Throughout church history, the apostate branches of Christianity have willfully confused separated Bible believers with heretical sects. The old Waldensians were confounded with gnosticism and other, even stranger, errors. The 16th and 17th century Baptists were perpetually confounded with strange cults such as the violent revolutionaries who attempted to overthrow the government of Munster, Germany, in the 1520s and 30s. It mattered not that the Baptist leaders denounced such men as heretics and distanced themselves from them. The Baptist martyr Dryzinger, examined in 1538 as to whether he and his brethren approved of those proceedings, said that they would not be Christians if they did. Persecuting religionists will not be "confused by the facts." It plays to their advantage to mark the independent Bible believers as monsters.
This same thing is happening today. Bible-believing separatists who go about their Lord's business of preaching the Gospel and building autonomous New Testament churches, are confounded with mind-control cults and heretical Christ-denying sects. Because they refuse to accept the unscriptural sacramental gospel and "baptism" of the Catholic and Protestant denominations, they are labeled as proselytizers. Because they refuse to join hands with the ecumenical agenda, they are labeled hatemongering Pharisees. They are lumped together with every injurious sect.
This problem is going to get worse as the hours of this wicked generation draw shorter. God has not promised freedom from persecution. Just the opposite. "Yea, and all that will live godly in Christ Jesus shall suffer persecution" (2 Timothy 3:12).
Let us be found faithful regardless of the trials which come our way for the truth's sake. I would rather be persecuted at the hands of the ecumenical crowd and this present unjust government system than suffer judgment with them at Christ's coming.

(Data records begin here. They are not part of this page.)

Metabolic pathways - Stappia indica (part 6 of 9)
KEGG pathway siw01100
Organism: Stappia indica (Prokaryotes > Bacteria > Alphaproteobacteria > Stappia)

## Further reactions
* trans-Anhydromevalonate 5-phosphate <=> Isopentenyl phosphate. trans-Anhydromevalonate 5-phosphate <=> Isopentenyl phosphate + CO2 (R12895, EC 4.1.1.126). Catalysed by flavin prenyltransferase: GH266_22510.
* Phosphoenolpyruvate <=> Pyruvate. ATP + Pyruvate <=> ADP + Phosphoenolpyruvate (R00200, EC 2.7.1.40). Catalysed by pyruvate kinase: pyk (GH266_10370).
* (5S,6S)-6-Amino-5-hydroxycyclohexa-1,3-diene-1-carboxylate <=> (1R,6S)-6-Amino-5-oxocyclohex-2-ene-1-carboxylate (R09707, EC 5.3.3.17). Catalysed by trans-2,3-dihydro-3-hydroxyanthranilate isomerase: GH266_06410.
* 5-Methylphenazine-1-carboxylate <=> Pyocyanine. 5-Methylphenazine-1-carboxylate + NADH + Oxygen <=> Pyocyanine + NAD+ + CO2 + H2O (R11346, EC 1.14.13.218). Catalysed by 5-methylphenazine-1-carboxylate 1-monooxygenase: GH266_11530, GH266_16295.
* 5-Oxopentanoate <=> Glutarate. 5-Oxopentanoate + NAD+ + H2O <=> Glutarate + NADH + H+ (R02401, EC 1.2.1.20). Catalysed by succinate-semialdehyde dehydrogenase / glutarate-semialdehyde dehydrogenase: GH266_19620, GH266_20320, GH266_22235.
* Glutarate <=> Glutaryl-CoA. Glutarate + Succinyl-CoA <=> Glutaryl-CoA + Succinate (R13035, EC 2.8.3.-). Catalysed by glutaryl-CoA transferase: GH266_09740, GH266_16510.
* Glutaryl-CoA <=> Crotonoyl-CoA. Glutaryl-CoA + Electron-transferring flavoprotein <=> Crotonoyl-CoA + Reduced electron-transferring flavoprotein + CO2 (R02488, EC 1.3.8.6). Catalysed by glutaryl-CoA dehydrogenase: GH266_13700.
* (1R,6R)-6-Hydroxy-2-succinylcyclohexa-2,4-diene-1-carboxylate <=> 2-Succinylbenzoate. 2-Succinylbenzoate + H2O <=> (1R,6R)-6-Hydroxy-2-succinylcyclohexa-2,4-diene-1-carboxylate (R04031, EC 4.2.1.113). Catalysed by o-succinylbenzoate synthase: menC (GH266_02780).
* 2-Phosphoglycolate <=> Glycolate. 2-Phosphoglycolate + H2O <=> Glycolate + Orthophosphate (R01334, EC 3.1.3.18). Catalysed by phosphoglycolate phosphatase: GH266_02570, GH266_04625, GH266_18875, GH266_18880, gph (GH266_22890).
* Glycolate + Oxygen <=> Glyoxylate + Hydrogen peroxide (R00475, EC 1.1.3.15). Catalysed by glycolate dehydrogenase FAD-linked subunit: GH266_18000; glycolate dehydrogenase FAD-binding subunit: GH266_18005; glycolate dehydrogenase iron-sulfur subunit: glcF (GH266_18010).
* Glyoxylate + L-Glutamate <=> 2-Oxoglutarate + Glycine. Glycine + 2-Oxoglutarate <=> Glyoxylate + L-Glutamate (R00372, EC 2.6.1.44). Catalysed by alanine-glyoxylate transaminase / serine-glyoxylate transaminase / serine-pyruvate transaminase: GH266_13690.
* Glyoxylate <=> Glycine. L-Alanine + Glyoxylate <=> Pyruvate + Glycine (R00369, EC 2.6.1.44). Catalysed by alanine-glyoxylate transaminase / serine-glyoxylate transaminase / serine-pyruvate transaminase: GH266_13690.
* Hydroxypyruvate <=> D-Glycerate. D-Glycerate + NADP+ <=> Hydroxypyruvate + NADPH + H+ (R01392, EC 1.1.1.79, 1.1.1.81). Catalysed by glyoxylate/hydroxypyruvate reductase: GH266_17055.
* D-Ribulose 1-phosphate <=> Glycerone phosphate. D-Ribulose 1-phosphate <=> Glycerone phosphate + Glycolaldehyde (R12696, EC 4.1.2.17). Catalysed by L-fuculose-phosphate aldolase: GH266_11210.
* 1-Deoxy-D-xylulose 5-phosphate + Iminoglycine + Thiocarboxy-[sulfur-carrier protein] <=> 2-[(2R,5Z)-2-Carboxy-4-methylthiazol-5(2H)-ylidene]ethyl phosphate. 1-Deoxy-D-xylulose 5-phosphate + Iminoglycine + Thiocarboxy-[sulfur-carrier protein] <=> 2-[(2R,5Z)-2-Carboxy-4-methylthiazol-5(2H)-ylidene]ethyl phosphate + Sulfur-carrier protein + 2 H2O (R10247, EC 2.8.1.10). Catalysed by thiazole synthase: GH266_17470.
* 4-Amino-5-hydroxymethyl-2-methylpyrimidine diphosphate + 2-(2-Carboxy-4-methylthiazol-5-yl)ethyl phosphate <=> Thiamin monophosphate. 4-Amino-5-hydroxymethyl-2-methylpyrimidine diphosphate + 2-(2-Carboxy-4-methylthiazol-5-yl)ethyl phosphate <=> Thiamin monophosphate + Diphosphate + CO2 (R10712, EC 2.5.1.3). Catalysed by thiamine-phosphate pyrophosphorylase: GH266_10145, GH266_17475.
* Demethylmenaquinol <=> Menaquinol. Demethylmenaquinol + S-Adenosyl-L-methionine <=> Menaquinol + S-Adenosyl-L-homocysteine (R09736, EC 2.1.1.163). Catalysed by demethylmenaquinone methyltransferase / 2-methoxy-6-polyprenyl-1,4-benzoquinol methylase: ubiE.
* D-Xylulose <=> D-Xylulose 5-phosphate. ATP + D-Xylulose <=> ADP + D-Xylulose 5-phosphate (R01639, EC 2.7.1.17). Catalysed by xylulokinase: xylB (GH266_01370), GH266_09640, GH266_14530.
* trans-Cinnamate <=> cis-3-(3-Carboxyethenyl)-3,5-cyclohexadiene-1,2-diol. trans-Cinnamate + Oxygen + NADH + H+ <=> cis-3-(3-Carboxyethenyl)-3,5-cyclohexadiene-1,2-diol + NAD+ (R06783, EC 1.14.12.19). Catalysed by 3-phenylpropionate/trans-cinnamate dioxygenase ferredoxin reductase component: GH266_11180.
* trans-3-Hydroxycinnamate <=> trans-2,3-Dihydroxycinnamate. trans-3-Hydroxycinnamate + Oxygen + NADH + H+ <=> trans-2,3-Dihydroxycinnamate + H2O + NAD+ (R06787, EC 1.14.13.127). Catalysed by 3-(3-hydroxy-phenyl)propionate hydroxylase: GH266_13460.
* Coproporphyrin III <=> Fe-coproporphyrin III. Fe-coproporphyrin III + 2 H+ <=> Coproporphyrin III + Fe2+ (R11329, EC 4.99.1.9). Catalysed by protoporphyrin/coproporphyrin ferrochelatase: GH266_10500.
* Glycine <=> Iminoglycine. Glycine + Oxygen <=> Iminoglycine + Hydrogen peroxide (R07463, EC 1.4.3.19). Catalysed by glycine oxidase: thiO (GH266_17460).
* Oxaloacetate <=> L-Aspartate. L-Aspartate + 2-Oxoglutarate <=> Oxaloacetate + L-Glutamate (R00355, EC 2.6.1.1). Catalysed by aspartate aminotransferase: GH266_07290, GH266_14270.
* Glycine <=> 5-Aminolevulinate. Succinyl-CoA + Glycine <=> 5-Aminolevulinate + CoA + CO2 (R00830, EC 2.3.1.37). Catalysed by 5-aminolevulinate synthase: hemA (GH266_14060).
* Sirohydrochlorin <=> Siroheme. Siroheme + 2 H+ <=> Fe2+ + Sirohydrochlorin (R02864, EC 4.99.1.4). Catalysed by uroporphyrin-III C-methyltransferase / precorrin-2 dehydrogenase / sirohydrochlorin ferrochelatase: cobA.
* N-Acetyl-L-citrulline <=> L-Citrulline. N-Acetyl-L-citrulline + H2O <=> Acetate + L-Citrulline (R09107, EC 3.5.1.16). Catalysed by acetylornithine deacetylase: GH266_03970, argE.
* Anthraniloyl-CoA <=> 2-Methylquinolin-4-ol. Anthraniloyl-CoA + 2 Malonyl-CoA <=> 2-Methylquinolin-4-ol + 3 CO2 + 3 CoA (R12049, EC 2.3.1.-). Catalysed by acyl carrier protein: GH266_01055, GH266_03045, GH266_03180, GH266_11495.
* Indoleglycerol phosphate <=> Indole. Indoleglycerol phosphate <=> Indole + D-Glyceraldehyde 3-phosphate (R02340, EC 4.2.1.20). Catalysed by tryptophan synthase alpha chain: GH266_13635; tryptophan synthase beta chain: trpB.
* Acetate <=> Acetyl phosphate. ATP + Acetate <=> ADP + Acetyl phosphate (R00315, EC 2.7.2.1). Catalysed by acetate kinase: GH266_05445.
* Acetate <=> Acetyl-CoA. ATP + Acetate + CoA <=> AMP + Diphosphate + Acetyl-CoA (R00235, EC 6.2.1.1). Catalysed by acetyl-CoA synthetase: GH266_11580, acs (GH266_12090), GH266_15360.
* 5,10-Methylenetetrahydrofolate <=> 5-Methyltetrahydrofolate. 5-Methyltetrahydrofolate + NAD+ <=> 5,10-Methylenetetrahydrofolate + NADH + H+ (R07168, EC 1.5.1.54). Catalysed by methylenetetrahydrofolate reductase (NADH): metF (GH266_06855), GH266_21920.
* Phosphoenolpyruvate <=> 3-Phosphonopyruvate (R00661, EC 5.4.2.9). Catalysed by phosphoenolpyruvate phosphomutase: aepX (GH266_09715).
* 3-Phosphonopyruvate <=> Phosphonoacetaldehyde. 3-Phosphonopyruvate <=> Phosphonoacetaldehyde + CO2 (R04053, EC 4.1.1.82). Catalysed by phosphonopyruvate decarboxylase: aepY (GH266_09710).
* Thiamine <=> Thiamin diphosphate. ATP + Thiamine <=> AMP + Thiamin diphosphate (R00619, EC 2.7.6.2). Catalysed by thiamine pyrophosphokinase: GH266_17500.
* 2-trans,6-trans-Farnesal <=> Farnesoic acid. 2-trans,6-trans-Farnesal + NAD+ + H2O <=> Farnesoic acid + NADH + H+ (R08146, EC 1.2.1.3). Catalysed by aldehyde dehydrogenase (NAD+): GH266_08445, GH266_14675.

I know a little about persecution and loss of religious liberty, more than most Americans, at least. For ten years we preached Christ and did church planting in a land in which Gospel work was strictly illegal. For at least two years there was a warrant out for my arrest. Our correspondence course ministry was shut down and incoming mail from interested readers was confiscated. Some of the national men in our church were arrested and spent time in jail. We lived in perpetual uncertainty. There were nagging fears. From day to day we did not know if our work would continue or whether I would be arrested, evicted from the country, and our ministry permanently shut down. It was not easy. We found, though, that in every trial "God is faithful, who will not suffer you to be tempted above that ye are able; but will with the temptation also make a way to escape, that ye may be able to bear it" (1 Corinthians 10:13).
We also learned the marvelous power of prayer. In 2 Corinthians chapter one the Apostle Paul described the persecution which he endured in Asia, and he attributed his deliverance, in part, to the prayers of the God's people. "Ye also helping together by prayer for us, that for the gift bestowed upon us by the means of many persons thanks may be given by many on our behalf" (2 Cor. 1:11). Persecution should not drive us to despair; it should drive us to our knees; for our God is in control of every detail of our lives. No authority exists without His permission. He has said that He has numbered the very hairs of our head, so we know He is intimately concerned for and involved with every detail of the lives of His people.